_Source records_
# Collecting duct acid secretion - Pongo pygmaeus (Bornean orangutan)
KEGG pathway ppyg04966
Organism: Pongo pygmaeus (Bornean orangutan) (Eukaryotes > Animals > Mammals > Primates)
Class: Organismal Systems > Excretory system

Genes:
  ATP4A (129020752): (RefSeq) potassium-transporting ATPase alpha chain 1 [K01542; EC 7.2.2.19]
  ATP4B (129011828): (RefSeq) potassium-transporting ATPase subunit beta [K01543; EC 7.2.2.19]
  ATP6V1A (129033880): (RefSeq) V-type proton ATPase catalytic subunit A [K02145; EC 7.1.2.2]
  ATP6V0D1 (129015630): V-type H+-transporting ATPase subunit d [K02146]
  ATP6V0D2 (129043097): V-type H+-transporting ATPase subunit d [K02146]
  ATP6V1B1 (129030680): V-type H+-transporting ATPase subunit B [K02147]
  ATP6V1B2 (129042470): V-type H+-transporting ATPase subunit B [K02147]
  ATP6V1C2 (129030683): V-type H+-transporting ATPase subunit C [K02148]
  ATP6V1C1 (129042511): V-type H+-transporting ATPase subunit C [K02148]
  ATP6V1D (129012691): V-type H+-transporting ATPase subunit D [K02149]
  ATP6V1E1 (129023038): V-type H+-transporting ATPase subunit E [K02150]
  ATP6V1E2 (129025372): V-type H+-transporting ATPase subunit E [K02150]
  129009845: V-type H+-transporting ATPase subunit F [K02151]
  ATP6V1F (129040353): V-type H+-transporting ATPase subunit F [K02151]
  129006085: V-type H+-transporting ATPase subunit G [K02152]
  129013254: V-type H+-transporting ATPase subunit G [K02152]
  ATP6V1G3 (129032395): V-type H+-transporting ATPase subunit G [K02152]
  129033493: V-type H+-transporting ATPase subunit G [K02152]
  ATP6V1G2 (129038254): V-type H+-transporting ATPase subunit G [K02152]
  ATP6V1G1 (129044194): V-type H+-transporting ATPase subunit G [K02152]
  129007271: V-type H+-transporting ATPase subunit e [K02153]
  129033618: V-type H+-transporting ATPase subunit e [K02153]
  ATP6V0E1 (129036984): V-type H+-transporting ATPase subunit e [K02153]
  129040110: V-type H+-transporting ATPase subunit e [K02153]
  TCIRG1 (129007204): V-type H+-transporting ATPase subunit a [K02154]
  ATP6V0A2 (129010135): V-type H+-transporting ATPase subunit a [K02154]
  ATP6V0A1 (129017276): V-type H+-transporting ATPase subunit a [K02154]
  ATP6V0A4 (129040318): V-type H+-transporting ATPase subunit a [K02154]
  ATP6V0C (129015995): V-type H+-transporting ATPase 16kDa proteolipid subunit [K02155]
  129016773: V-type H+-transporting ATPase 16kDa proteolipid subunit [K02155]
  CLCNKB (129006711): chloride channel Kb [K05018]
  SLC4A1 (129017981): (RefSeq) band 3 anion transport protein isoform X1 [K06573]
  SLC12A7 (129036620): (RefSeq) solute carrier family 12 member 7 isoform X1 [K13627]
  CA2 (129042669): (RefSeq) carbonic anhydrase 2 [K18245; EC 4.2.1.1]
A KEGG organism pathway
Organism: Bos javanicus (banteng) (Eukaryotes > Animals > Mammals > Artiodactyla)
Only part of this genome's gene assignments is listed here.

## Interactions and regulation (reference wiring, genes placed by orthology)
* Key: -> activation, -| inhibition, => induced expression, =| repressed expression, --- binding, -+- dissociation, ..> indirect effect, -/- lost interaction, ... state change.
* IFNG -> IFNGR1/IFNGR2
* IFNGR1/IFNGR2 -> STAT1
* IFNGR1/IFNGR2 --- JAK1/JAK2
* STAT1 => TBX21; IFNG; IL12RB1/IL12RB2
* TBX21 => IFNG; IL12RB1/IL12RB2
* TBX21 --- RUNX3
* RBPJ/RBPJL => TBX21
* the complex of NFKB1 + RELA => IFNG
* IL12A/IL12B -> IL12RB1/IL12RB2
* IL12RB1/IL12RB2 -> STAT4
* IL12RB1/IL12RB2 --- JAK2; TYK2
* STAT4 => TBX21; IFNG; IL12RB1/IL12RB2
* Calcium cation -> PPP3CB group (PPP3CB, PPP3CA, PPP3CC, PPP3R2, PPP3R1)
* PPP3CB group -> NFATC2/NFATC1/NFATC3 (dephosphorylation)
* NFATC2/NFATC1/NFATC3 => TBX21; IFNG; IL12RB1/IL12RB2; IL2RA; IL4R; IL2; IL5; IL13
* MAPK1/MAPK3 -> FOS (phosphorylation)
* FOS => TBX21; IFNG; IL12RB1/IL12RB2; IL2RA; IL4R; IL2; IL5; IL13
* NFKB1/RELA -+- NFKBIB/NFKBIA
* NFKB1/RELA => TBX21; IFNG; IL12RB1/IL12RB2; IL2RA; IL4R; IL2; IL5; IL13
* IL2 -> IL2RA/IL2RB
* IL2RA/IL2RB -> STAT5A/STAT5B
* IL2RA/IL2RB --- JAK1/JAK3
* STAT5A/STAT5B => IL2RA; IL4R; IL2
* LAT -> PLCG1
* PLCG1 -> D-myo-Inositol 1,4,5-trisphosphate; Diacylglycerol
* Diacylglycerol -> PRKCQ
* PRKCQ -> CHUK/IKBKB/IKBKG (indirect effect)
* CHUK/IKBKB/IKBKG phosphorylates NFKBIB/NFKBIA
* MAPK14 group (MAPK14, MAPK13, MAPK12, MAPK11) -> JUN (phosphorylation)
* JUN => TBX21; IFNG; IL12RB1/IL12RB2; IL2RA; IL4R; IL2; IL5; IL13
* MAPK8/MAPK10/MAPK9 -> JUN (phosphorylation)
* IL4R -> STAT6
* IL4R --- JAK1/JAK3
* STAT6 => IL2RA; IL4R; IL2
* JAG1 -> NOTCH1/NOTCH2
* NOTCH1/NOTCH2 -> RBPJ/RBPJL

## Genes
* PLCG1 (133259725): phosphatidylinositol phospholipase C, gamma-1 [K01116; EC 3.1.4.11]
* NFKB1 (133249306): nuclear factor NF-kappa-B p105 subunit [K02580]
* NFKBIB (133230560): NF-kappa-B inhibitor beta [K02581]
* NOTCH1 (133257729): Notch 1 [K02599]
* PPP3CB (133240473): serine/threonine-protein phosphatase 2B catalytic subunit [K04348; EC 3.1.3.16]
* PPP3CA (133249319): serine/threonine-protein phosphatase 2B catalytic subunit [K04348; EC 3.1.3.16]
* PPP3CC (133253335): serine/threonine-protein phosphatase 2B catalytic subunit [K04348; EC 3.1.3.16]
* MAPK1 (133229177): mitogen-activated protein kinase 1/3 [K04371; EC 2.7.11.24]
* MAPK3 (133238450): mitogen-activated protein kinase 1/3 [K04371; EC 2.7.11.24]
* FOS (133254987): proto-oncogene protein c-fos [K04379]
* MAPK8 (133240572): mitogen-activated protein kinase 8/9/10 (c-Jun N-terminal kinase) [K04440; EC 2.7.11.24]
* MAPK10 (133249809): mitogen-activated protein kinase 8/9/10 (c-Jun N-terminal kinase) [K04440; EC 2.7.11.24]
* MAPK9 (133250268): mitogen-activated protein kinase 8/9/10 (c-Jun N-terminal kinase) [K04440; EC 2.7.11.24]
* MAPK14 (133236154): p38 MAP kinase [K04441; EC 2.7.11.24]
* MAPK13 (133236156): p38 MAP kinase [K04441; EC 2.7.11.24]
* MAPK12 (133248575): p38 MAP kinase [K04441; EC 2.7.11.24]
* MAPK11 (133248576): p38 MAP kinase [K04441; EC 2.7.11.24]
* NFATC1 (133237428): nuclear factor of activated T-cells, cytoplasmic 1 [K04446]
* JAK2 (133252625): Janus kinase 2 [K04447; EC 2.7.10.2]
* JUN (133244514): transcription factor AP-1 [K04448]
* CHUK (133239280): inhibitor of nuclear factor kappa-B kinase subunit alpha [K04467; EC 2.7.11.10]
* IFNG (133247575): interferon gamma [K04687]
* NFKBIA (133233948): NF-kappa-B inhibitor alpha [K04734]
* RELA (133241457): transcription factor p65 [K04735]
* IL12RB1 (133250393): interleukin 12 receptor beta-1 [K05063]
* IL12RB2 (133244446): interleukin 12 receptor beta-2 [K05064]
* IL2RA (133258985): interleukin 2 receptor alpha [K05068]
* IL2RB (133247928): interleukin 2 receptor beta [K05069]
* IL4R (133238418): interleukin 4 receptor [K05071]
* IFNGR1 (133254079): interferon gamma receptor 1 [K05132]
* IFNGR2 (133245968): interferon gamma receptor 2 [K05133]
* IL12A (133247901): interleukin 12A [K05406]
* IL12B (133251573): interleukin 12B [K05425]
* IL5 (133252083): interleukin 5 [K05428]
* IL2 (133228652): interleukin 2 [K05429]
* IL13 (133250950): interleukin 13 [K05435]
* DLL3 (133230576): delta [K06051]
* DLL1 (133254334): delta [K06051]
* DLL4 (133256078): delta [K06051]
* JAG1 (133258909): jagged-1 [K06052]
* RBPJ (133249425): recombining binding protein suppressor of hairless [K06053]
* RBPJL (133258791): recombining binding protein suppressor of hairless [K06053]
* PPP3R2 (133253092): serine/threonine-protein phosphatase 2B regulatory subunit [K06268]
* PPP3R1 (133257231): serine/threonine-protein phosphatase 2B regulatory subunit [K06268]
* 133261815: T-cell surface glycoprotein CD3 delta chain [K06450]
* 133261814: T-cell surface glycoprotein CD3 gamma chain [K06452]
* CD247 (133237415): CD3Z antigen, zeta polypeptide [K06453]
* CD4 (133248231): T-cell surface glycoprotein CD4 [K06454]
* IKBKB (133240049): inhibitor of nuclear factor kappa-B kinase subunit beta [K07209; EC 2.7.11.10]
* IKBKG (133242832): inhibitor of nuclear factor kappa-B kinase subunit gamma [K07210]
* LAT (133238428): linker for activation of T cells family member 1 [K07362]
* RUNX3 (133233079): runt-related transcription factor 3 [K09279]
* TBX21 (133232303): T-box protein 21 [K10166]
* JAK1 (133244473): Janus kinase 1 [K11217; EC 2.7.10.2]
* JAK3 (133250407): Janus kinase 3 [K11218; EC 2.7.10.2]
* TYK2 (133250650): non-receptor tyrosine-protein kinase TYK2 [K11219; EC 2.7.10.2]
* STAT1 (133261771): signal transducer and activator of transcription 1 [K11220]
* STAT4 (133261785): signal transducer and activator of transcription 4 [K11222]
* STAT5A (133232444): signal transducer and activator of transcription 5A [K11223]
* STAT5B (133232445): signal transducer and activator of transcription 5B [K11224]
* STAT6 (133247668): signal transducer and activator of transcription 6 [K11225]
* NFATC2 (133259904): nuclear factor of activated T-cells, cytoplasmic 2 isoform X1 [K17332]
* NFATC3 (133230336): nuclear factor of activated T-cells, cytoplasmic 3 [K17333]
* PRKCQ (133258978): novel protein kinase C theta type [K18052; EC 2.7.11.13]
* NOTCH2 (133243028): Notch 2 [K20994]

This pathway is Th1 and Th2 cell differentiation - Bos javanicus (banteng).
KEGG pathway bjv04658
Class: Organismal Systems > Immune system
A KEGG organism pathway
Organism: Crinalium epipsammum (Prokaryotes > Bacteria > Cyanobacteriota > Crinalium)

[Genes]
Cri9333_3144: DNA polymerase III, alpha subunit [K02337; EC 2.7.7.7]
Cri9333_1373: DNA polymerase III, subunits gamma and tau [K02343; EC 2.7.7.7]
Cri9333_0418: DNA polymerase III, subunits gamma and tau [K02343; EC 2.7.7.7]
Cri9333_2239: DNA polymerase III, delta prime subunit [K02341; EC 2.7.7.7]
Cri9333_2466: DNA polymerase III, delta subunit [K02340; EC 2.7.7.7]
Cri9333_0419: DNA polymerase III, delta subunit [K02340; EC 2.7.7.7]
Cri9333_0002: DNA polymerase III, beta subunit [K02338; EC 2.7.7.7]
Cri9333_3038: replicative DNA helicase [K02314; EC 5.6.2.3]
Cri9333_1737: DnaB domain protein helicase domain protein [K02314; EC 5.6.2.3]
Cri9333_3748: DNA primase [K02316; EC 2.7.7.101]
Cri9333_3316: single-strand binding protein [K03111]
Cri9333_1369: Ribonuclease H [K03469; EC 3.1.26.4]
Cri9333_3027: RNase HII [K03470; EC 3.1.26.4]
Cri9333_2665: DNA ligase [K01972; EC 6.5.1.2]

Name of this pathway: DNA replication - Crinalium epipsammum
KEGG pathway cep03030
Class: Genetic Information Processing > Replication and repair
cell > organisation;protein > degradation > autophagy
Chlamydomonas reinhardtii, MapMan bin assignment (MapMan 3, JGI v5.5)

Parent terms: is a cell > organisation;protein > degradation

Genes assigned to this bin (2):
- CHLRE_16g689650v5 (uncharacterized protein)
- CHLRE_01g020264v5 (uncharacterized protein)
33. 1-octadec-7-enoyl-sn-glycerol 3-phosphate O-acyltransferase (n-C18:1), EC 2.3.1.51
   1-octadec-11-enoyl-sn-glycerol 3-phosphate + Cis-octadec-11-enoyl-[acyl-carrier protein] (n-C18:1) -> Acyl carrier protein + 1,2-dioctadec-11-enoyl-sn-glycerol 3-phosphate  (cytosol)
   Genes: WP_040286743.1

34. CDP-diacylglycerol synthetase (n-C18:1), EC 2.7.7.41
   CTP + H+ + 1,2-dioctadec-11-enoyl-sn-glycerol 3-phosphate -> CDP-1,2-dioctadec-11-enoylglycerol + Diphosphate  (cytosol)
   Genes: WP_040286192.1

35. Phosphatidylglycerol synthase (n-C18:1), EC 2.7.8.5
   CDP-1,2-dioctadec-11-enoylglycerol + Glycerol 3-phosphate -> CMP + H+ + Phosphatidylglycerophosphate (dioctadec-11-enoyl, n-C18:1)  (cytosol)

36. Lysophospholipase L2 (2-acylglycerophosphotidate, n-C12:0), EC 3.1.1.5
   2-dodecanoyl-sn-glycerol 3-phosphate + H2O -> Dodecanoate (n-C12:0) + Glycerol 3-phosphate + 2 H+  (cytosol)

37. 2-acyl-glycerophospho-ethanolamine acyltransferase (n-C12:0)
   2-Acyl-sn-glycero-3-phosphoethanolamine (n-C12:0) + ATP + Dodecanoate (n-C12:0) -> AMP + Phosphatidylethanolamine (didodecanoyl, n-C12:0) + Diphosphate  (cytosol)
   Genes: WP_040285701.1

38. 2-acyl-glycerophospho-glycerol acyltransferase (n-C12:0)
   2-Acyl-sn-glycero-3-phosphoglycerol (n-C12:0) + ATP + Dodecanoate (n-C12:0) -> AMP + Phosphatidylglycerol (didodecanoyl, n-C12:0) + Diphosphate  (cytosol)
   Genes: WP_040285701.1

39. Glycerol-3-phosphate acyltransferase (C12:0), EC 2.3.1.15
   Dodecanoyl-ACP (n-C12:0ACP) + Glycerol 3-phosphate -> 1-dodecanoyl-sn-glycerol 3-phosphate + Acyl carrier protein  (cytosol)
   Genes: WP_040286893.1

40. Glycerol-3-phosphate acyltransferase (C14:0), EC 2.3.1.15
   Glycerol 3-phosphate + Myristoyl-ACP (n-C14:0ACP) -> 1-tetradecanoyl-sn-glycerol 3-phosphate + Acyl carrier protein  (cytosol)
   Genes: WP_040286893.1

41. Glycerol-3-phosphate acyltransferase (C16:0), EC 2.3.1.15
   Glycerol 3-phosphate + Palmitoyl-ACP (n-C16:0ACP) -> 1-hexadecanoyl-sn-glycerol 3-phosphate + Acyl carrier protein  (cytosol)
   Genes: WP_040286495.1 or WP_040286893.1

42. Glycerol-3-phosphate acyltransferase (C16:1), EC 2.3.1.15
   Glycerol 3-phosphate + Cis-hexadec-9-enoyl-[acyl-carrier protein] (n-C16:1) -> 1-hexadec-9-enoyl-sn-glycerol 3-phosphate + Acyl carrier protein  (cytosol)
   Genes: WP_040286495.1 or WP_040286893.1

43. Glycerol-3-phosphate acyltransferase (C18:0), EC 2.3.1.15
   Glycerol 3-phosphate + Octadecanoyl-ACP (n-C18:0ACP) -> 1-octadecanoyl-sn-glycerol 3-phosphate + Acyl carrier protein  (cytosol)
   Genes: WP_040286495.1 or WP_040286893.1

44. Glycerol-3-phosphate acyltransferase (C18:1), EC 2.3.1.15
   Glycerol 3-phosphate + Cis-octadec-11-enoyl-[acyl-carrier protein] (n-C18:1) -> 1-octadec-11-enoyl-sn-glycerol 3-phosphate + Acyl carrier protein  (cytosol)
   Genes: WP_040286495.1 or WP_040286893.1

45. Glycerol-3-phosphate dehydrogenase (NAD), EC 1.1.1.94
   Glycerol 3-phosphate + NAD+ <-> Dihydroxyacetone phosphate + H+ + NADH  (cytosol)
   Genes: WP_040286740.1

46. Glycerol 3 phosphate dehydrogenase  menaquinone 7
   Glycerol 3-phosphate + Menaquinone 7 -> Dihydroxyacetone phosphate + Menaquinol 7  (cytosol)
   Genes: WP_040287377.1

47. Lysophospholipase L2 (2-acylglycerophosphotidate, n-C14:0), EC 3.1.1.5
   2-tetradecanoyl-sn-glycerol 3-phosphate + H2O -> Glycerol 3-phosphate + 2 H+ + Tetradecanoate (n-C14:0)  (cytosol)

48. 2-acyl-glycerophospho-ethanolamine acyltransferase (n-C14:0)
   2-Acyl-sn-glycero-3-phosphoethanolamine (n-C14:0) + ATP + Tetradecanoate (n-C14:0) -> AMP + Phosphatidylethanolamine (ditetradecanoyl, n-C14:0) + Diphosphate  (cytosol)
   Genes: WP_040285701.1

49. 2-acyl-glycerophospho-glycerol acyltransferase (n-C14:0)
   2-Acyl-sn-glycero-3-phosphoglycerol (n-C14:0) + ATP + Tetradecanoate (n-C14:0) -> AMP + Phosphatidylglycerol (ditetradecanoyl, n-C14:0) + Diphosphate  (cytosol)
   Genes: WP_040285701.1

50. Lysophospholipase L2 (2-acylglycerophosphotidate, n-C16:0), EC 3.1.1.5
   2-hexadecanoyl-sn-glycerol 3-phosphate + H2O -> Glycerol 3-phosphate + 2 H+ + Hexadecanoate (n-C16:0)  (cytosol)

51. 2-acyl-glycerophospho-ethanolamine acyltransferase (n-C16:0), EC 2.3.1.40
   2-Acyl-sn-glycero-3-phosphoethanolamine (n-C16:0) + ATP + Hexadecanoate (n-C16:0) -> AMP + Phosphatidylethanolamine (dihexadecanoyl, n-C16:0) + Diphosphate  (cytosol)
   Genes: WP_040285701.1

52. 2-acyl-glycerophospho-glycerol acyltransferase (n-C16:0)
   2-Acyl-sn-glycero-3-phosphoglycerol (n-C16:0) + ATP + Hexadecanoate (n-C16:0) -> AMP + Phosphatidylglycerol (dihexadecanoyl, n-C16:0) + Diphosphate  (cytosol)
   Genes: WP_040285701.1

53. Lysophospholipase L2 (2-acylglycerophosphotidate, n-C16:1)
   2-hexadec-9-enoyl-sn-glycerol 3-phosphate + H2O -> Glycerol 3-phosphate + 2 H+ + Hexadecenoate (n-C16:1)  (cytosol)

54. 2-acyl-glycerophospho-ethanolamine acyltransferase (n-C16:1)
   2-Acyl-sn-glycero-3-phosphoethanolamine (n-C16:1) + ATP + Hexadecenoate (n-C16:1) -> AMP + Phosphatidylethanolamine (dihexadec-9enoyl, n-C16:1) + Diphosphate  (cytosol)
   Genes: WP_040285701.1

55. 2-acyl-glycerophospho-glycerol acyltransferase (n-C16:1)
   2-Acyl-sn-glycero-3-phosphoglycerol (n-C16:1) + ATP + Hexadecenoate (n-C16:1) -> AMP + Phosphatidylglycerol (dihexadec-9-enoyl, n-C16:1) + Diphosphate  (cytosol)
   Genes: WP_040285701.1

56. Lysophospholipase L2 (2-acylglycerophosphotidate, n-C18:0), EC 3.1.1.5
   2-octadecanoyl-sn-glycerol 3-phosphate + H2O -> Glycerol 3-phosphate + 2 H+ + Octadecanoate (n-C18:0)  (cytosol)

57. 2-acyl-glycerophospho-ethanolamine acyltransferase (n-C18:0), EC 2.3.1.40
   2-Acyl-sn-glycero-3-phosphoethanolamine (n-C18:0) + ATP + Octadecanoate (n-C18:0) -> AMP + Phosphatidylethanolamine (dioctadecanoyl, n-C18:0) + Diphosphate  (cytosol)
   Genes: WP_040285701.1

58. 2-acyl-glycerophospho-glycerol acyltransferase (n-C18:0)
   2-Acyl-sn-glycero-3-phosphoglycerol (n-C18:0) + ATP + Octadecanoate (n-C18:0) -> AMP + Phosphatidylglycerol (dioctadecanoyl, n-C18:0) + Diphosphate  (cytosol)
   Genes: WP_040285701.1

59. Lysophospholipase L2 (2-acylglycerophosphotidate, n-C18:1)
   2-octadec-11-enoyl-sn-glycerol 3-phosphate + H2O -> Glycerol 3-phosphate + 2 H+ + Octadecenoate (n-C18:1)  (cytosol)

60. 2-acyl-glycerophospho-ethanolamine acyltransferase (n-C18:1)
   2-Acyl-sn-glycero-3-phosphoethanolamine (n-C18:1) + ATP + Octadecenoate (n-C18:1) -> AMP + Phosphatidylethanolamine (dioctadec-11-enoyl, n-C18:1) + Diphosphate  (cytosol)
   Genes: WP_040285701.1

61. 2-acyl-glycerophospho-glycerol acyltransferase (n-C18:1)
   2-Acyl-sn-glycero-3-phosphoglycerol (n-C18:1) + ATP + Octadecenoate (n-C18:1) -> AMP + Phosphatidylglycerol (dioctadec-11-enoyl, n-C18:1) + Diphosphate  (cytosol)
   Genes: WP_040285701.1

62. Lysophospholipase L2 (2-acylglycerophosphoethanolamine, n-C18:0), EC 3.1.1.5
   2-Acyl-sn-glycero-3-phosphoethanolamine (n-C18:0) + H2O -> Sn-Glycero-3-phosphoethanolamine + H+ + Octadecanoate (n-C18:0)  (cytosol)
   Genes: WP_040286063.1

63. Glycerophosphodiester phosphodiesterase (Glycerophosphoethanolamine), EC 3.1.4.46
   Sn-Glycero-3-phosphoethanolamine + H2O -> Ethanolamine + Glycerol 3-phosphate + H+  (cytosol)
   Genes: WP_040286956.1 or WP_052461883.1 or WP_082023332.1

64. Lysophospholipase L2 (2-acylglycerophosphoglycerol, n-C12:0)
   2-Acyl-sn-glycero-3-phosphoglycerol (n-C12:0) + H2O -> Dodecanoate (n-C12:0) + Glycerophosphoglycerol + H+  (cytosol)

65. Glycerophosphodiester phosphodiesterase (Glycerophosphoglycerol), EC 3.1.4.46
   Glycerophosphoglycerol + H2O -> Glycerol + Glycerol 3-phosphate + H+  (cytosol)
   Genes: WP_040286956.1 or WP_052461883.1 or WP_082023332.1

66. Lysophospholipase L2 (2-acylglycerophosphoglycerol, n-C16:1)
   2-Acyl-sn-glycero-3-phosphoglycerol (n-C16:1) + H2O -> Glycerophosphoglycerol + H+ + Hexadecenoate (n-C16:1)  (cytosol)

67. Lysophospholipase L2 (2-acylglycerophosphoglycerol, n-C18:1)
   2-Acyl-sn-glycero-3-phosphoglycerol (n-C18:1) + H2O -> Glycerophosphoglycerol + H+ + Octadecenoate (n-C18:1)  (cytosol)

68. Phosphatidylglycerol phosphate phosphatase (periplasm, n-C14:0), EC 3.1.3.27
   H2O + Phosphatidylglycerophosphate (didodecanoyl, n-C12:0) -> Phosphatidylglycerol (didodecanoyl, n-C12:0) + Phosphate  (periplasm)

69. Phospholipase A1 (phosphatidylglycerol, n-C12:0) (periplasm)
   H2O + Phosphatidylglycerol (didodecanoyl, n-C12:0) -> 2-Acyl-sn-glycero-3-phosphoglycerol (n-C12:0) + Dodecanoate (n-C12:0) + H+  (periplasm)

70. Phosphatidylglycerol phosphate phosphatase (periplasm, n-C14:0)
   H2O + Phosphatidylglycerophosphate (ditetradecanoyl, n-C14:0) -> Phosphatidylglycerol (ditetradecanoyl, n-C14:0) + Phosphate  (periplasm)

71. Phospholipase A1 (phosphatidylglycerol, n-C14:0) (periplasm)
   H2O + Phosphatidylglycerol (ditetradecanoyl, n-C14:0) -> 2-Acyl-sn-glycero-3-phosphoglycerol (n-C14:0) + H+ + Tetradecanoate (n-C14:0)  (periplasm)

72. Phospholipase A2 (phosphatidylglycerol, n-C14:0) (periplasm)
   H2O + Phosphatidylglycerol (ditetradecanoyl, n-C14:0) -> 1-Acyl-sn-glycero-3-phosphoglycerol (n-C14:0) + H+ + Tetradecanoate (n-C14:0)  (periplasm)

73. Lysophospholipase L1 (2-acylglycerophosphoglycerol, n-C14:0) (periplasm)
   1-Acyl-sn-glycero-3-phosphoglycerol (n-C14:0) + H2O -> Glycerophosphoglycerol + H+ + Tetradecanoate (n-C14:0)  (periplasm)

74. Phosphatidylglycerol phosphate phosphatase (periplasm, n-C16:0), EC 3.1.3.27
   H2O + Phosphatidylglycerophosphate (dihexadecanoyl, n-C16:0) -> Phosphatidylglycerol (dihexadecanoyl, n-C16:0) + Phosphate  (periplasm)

_The task_
Give the lines of the material above again, exactly, from its first line through the line that contains "ATP6V1F (129040353): V-type" and no further.

_Response to this exercise_
# Collecting duct acid secretion - Pongo pygmaeus (Bornean orangutan)
KEGG pathway ppyg04966
Organism: Pongo pygmaeus (Bornean orangutan) (Eukaryotes > Animals > Mammals > Primates)
Class: Organismal Systems > Excretory system

Genes:
  ATP4A (129020752): (RefSeq) potassium-transporting ATPase alpha chain 1 [K01542; EC 7.2.2.19]
  ATP4B (129011828): (RefSeq) potassium-transporting ATPase subunit beta [K01543; EC 7.2.2.19]
  ATP6V1A (129033880): (RefSeq) V-type proton ATPase catalytic subunit A [K02145; EC 7.1.2.2]
  ATP6V0D1 (129015630): V-type H+-transporting ATPase subunit d [K02146]
  ATP6V0D2 (129043097): V-type H+-transporting ATPase subunit d [K02146]
  ATP6V1B1 (129030680): V-type H+-transporting ATPase subunit B [K02147]
  ATP6V1B2 (129042470): V-type H+-transporting ATPase subunit B [K02147]
  ATP6V1C2 (129030683): V-type H+-transporting ATPase subunit C [K02148]
  ATP6V1C1 (129042511): V-type H+-transporting ATPase subunit C [K02148]
  ATP6V1D (129012691): V-type H+-transporting ATPase subunit D [K02149]
  ATP6V1E1 (129023038): V-type H+-transporting ATPase subunit E [K02150]
  ATP6V1E2 (129025372): V-type H+-transporting ATPase subunit E [K02150]
  129009845: V-type H+-transporting ATPase subunit F [K02151]
  ATP6V1F (129040353): V-type H+-transporting ATPase subunit F [K02151]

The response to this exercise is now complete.